Quando fiquei sabendo que os bonés podiam acelerar a calvície e que eram um bordel para caspa entre outras “doenças” capilares, me afastei mais ainda deles. Pensando hoje em dia, isso pode ter sido uma tremenda de uma hoax criada por nossos pais. Provavelmente eles temiam que nos tornássemos os manos, as más influências que eles odiavam. E eles tinham razão. Os bonés são produtos com etiqueta by Fido Dido. Agora lembrei que essa marca era ligada ao capeta na minha infância. Será que é assim até hoje?

Na região onde moro, carinhosamente apelidada por alguém da “capitar” como Faroeste Paulista (e kibada por mim no twitter), é comum o uso de bonés por duas causas. A primeira delas, de origem histórica e campestre, está ligada aos peões que, cansados de utilizar chapéu para ir à cidade, passaram a usar bonés.
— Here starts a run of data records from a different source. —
- 2355 ATP + 2355 H2O + KLMA 30497 subunit -> 2355 H+ + 2355 ADP + 2355 phosphate + 71 L-glycine + 177 L-serine + 80 L-glutamate + 50 L-glutamine + 91 L-aspartate + 67 L-alanine + 110 L-asparagine + 73 L-arginine + 102 L-threonine + 24 L-cysteine + 42 L-tryptophan + 52 L-methionine + 203 L-leucine + 103 L-valine + 158 L-isoleucine + 124 L-lysine + 55 L-proline + 41 L-histidine + 120 L-phenylalanine + 70 L-tyrosine in the cytoplasm. r_KLMA_30497_subunit_degradation, no gene assigned.
- KLMA_30497_misf -> KLMA_30497_misf2 in the endoplasmic reticulum. KLMA_30497_cycle_accumulation, no gene assigned.
- KLMA_30497[Golgi] -> KLMA 30497 mature[Golgi] in the Golgi. KLMA_30497 Mature, no gene assigned.
- KLMA_30505_M9_misf -> KLMA_30505_M9_misf_G1 in the endoplasmic reticulum. KLMA 30505 M9 ERAD2B, no gene assigned.
- KLMA_30505_M9_misf_G3 -> KLMA_30505_M9_misf_G4 in the endoplasmic reticulum. KLMA 30505 M9 GPImisfoldII, no gene assigned.
- KLMA_30505_M9_misf_G4 -> KLMA_30505_M9_misf_G5 in the endoplasmic reticulum. KLMA 30505 M9 sec Cue1p Ubc6p Ubc7p Hrd1p Hrd3p Der1p complex, no gene assigned.
- KLMA_30505_M9_misf_G4 -> KLMA_30505_M9_misf_G5 in the endoplasmic reticulum. KLMA 30505 M9 ERADM2 sec Cue1p Ubc6p Ubc7p Doa10p complex, no gene assigned.
- KLMA 30505 misfolding -> KLMA 30505 subunit in the cytoplasm. KLMA_30505_degradation_misfolding_c, no gene assigned.
- 679 ATP + 679 H2O + KLMA 30505 subunit -> 679 H+ + 679 ADP + 679 phosphate + 33 L-glycine + 45 L-serine + 28 L-glutamate + 9 L-glutamine + 40 L-aspartate + 37 L-alanine + 27 L-asparagine + 23 L-arginine + 45 L-threonine + 16 L-cysteine + 12 L-tryptophan + 8 L-methionine + 37 L-leucine + 31 L-valine + 31 L-isoleucine + 25 L-lysine + 23 L-proline + 18 L-histidine + 16 L-phenylalanine + 20 L-tyrosine in the cytoplasm. r_KLMA_30505_subunit_degradation, no gene assigned.
- KLMA_30505_M9_misf -> KLMA_30505_M9_misf2 in the endoplasmic reticulum. KLMA 30505 M9 cycle accumulation, no gene assigned.
- 5 GDP-alpha-D-mannose[Golgi] + KLMA 30505 M8[Golgi] -> 5 GDP[Golgi] + KLMA 30505 M8 GNG G1[Golgi] in the Golgi. KLMA 30505 M8 GLNG Golgi N linked glycosylation I sec Och1p complex, no gene assigned.
- 5 GDP-alpha-D-mannose[Golgi] + KLMA 30505 M8 GNG G1[Golgi] -> 5 GDP[Golgi] + KLMA 30505 M8 GNG G2[Golgi] in the Golgi. KLMA 30505 M8 GLNG Golgi N linked glycosylation II sec MPOLI complex, no gene assigned.
- 39 GDP-alpha-D-mannose[Golgi] + KLMA 30505 M8 GNG G2[Golgi] -> 39 GDP[Golgi] + KLMA 30505 M8 GNG G3[Golgi] in the Golgi. KLMA 30505 M8 GLNG Golgi N linked glycosylation III sec MPoLII complex, no gene assigned.
- 5 GDP-alpha-D-mannose[Golgi] + KLMA 30505 M8 GNG G3[Golgi] -> 5 GDP[Golgi] + KLMA 30505 M8 GNG G4[Golgi] in the Golgi. KLMA 30505 M8 GLNG Golgi N linked glycosylation II sec Mnn1p Mnn2p Mnn5p complex, no gene assigned.
- KLMA 30505 M8 GNG G4[Golgi] -> KLMA 30505 M8 GNG G4 mature[Golgi] in the Golgi. KLMA_30505_M8_GNG_G4 Mature, no gene assigned.
- KLMA_30505_mature -> KLMA_30505_folding in the endoplasmic reticulum. KLMA_30505_M8_GNG_G4_mature_GLER3_final demand, no gene assigned.
- KLMA_30509_misf -> KLMA_30509_misf_G1 in the endoplasmic reticulum. KLMA_30509_ERAD2B, no gene assigned.
- KLMA_30509_misf_G1 -> KLMA_30509_misf_G2 in the endoplasmic reticulum. KLMA_30509_ER no real function3, no gene assigned.
- KLMA_30509_misf_G2 -> KLMA_30509_misf_G3 in the endoplasmic reticulum. KLMA_30509_ER no real function4, no gene assigned.
- KLMA_30509_misf_G3 -> KLMA_30509_misf_G4 in the endoplasmic reticulum. KLMA 30509 GPImisfoldII, no gene assigned.
- KLMA_30509_misf_G4 -> KLMA_30509_misf_G5 in the endoplasmic reticulum. KLMA_30509_Survaliancecplx formation of misfoled protein_Yos9p_Hrd3p_Hrd1p_Usa1p_Der1p, no gene assigned.
- KLMA 30509 misf G6 -> KLMA 30509 misfolding in the cytoplasm. KLMA 30509 ERAD sec Dsk2p Rad23p Uba1p complex, no gene assigned.
- KLMA 30509 misfolding -> KLMA 30509 subunit in the cytoplasm. KLMA_30509_degradation_misfolding_c, no gene assigned.
- 718 ATP + 718 H2O + KLMA 30509 subunit -> 718 H+ + 718 ADP + 718 phosphate + 45 L-glycine + 55 L-serine + 21 L-glutamate + 8 L-glutamine + 12 L-aspartate + 50 L-alanine + 25 L-asparagine + 12 L-arginine + 34 L-threonine + 17 L-cysteine + 14 L-tryptophan + 14 L-methionine + 55 L-leucine + 47 L-valine + 35 L-isoleucine + 22 L-lysine + 17 L-proline + 9 L-histidine + 43 L-phenylalanine + 19 L-tyrosine in the cytoplasm. r_KLMA_30509_subunit_degradation, no gene assigned.
- KLMA_30509_misf -> KLMA_30509_misf2 in the endoplasmic reticulum. KLMA_30509_cycle_accumulation, no gene assigned.
- KLMA_30509[Golgi] -> KLMA 30509 mature[Golgi] in the Golgi. KLMA_30509 Mature, no gene assigned.
- KLMA 30527 peptide -> KLMA 30527 folding in the mitochondrion. KLMA_30527 folding into m, no gene assigned.
- KLMA 30527 folding -> KLMA 30527 misfolding in the mitochondrion. KLMA_30527 Misfolding, no gene assigned.
- KLMA 30527 misfolding -> KLMA 30527 subunit in the mitochondrion. KLMA_30527 Misfolding, no gene assigned.
- KLMA 30530 peptide -> KLMA 30530 folding in the mitochondrion. KLMA_30530 folding into m, no gene assigned.
- KLMA 30530 folding -> KLMA 30530 misfolding in the mitochondrion. KLMA_30530 Misfolding, no gene assigned.
- KLMA 30530 misfolding -> KLMA 30530 subunit in the mitochondrion. KLMA_30530 Misfolding, no gene assigned.
- KLMA_30539_M9_misf -> KLMA_30539_M9_misf_G1 in the endoplasmic reticulum. KLMA 30539 M9 ERAD2B, no gene assigned.
- KLMA_30539_M9_misf_G3 -> KLMA_30539_M9_misf_G4 in the endoplasmic reticulum. KLMA 30539 M9 GPImisfoldII, no gene assigned.
- KLMA_30539_M9_misf_G4 -> KLMA_30539_M9_misf_G5 in the endoplasmic reticulum. KLMA 30539 M9 sec Cue1p Ubc6p Ubc7p Hrd1p Hrd3p Der1p complex, no gene assigned.
- KLMA_30539_M9_misf_G4 -> KLMA_30539_M9_misf_G5 in the endoplasmic reticulum. KLMA 30539 M9 ERADM2 sec Cue1p Ubc6p Ubc7p Doa10p complex, no gene assigned.
- KLMA 30539 misfolding -> KLMA 30539 subunit in the cytoplasm. KLMA_30539_degradation_misfolding_c, no gene assigned.
- 811 ATP + 811 H2O + KLMA 30539 subunit -> 811 H+ + 811 ADP + 811 phosphate + 24 L-glycine + 66 L-serine + 34 L-glutamate + 22 L-glutamine + 31 L-aspartate + 30 L-alanine + 35 L-asparagine + 25 L-arginine + 22 L-threonine + 5 L-cysteine + 15 L-tryptophan + 14 L-methionine + 84 L-leucine + 46 L-valine + 35 L-isoleucine + 29 L-lysine + 16 L-proline + 16 L-histidine + 51 L-phenylalanine + 25 L-tyrosine in the cytoplasm. r_KLMA_30539_subunit_degradation, no gene assigned.
- KLMA_30539_M9_misf -> KLMA_30539_M9_misf2 in the endoplasmic reticulum. KLMA 30539 M9 cycle accumulation, no gene assigned.
- 6 GDP-alpha-D-mannose[Golgi] + KLMA 30539 M8[Golgi] -> 6 GDP[Golgi] + KLMA 30539 M8 GNG G1[Golgi] in the Golgi. KLMA 30539 M8 GLNG Golgi N linked glycosylation I sec Och1p complex, no gene assigned.
- 6 GDP-alpha-D-mannose[Golgi] + KLMA 30539 M8 GNG G1[Golgi] -> 6 GDP[Golgi] + KLMA 30539 M8 GNG G2[Golgi] in the Golgi. KLMA 30539 M8 GLNG Golgi N linked glycosylation II sec MPOLI complex, no gene assigned.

Bonés são menos agressivos que chapéus. Mas peões são legais. Pior são os caubóis (prefiro utilizar o termo em inglês, mas quero ser pejorativo) e os agroboys (ou seria agrobóis?) que usam boné à noite e para ir à faculdade. A maioria destes estúpidos nunca colocaram o pé na terra, nunca pisaram com suas botas de pele (ou seria couro? Estou confuso hoje) de jacaré em bostas de cavalo, nunca hunf… É o mais puro exemplo de “show-off do fazendeiro”.


Cabelinho desgrenhado, olhar baixo…
já vi esse filme



A segunda causa que impele o uso de bonés são os manos. Eles antagonizam com os caubóis: ouvem músicas diferentes, andam em carros rebaixados, usam óculos escuros à noite, etc. Mas o motivo da utilização do boné é o mesmo: tampar o maldito cabelo fora de ordem que eles não cortam justamente para usar boné. É um ciclo (ou seria círculo? Acho que desta vez escrevi certo) vicioso.

Porém, se os caubóis de bonés permanecessem em suas “camonetes” (AOW POTÊNCIA!) tudo bem. O problema é que esses caras possuem uma magia que atraem as garotas mais lindas. Isso faz a minha cabeça doer só de pensar. Como uma garota consegue beijar um cara que tá usando boné? Se alguma garota que já beijou um rapaz com boné puder me dizer eu agradeço.

Resumindo, o boné é uma demonstração de tosquice, mau-caráter e qualquer outro xingamento que você imaginar.

Hoje vi algumas fotos que me deixaram com ojeriza ainda maior de bonés. Uma garota linda ao lado de um sujeito de boné. Isso me deixa com tanto ódio que vou acabar o post aqui.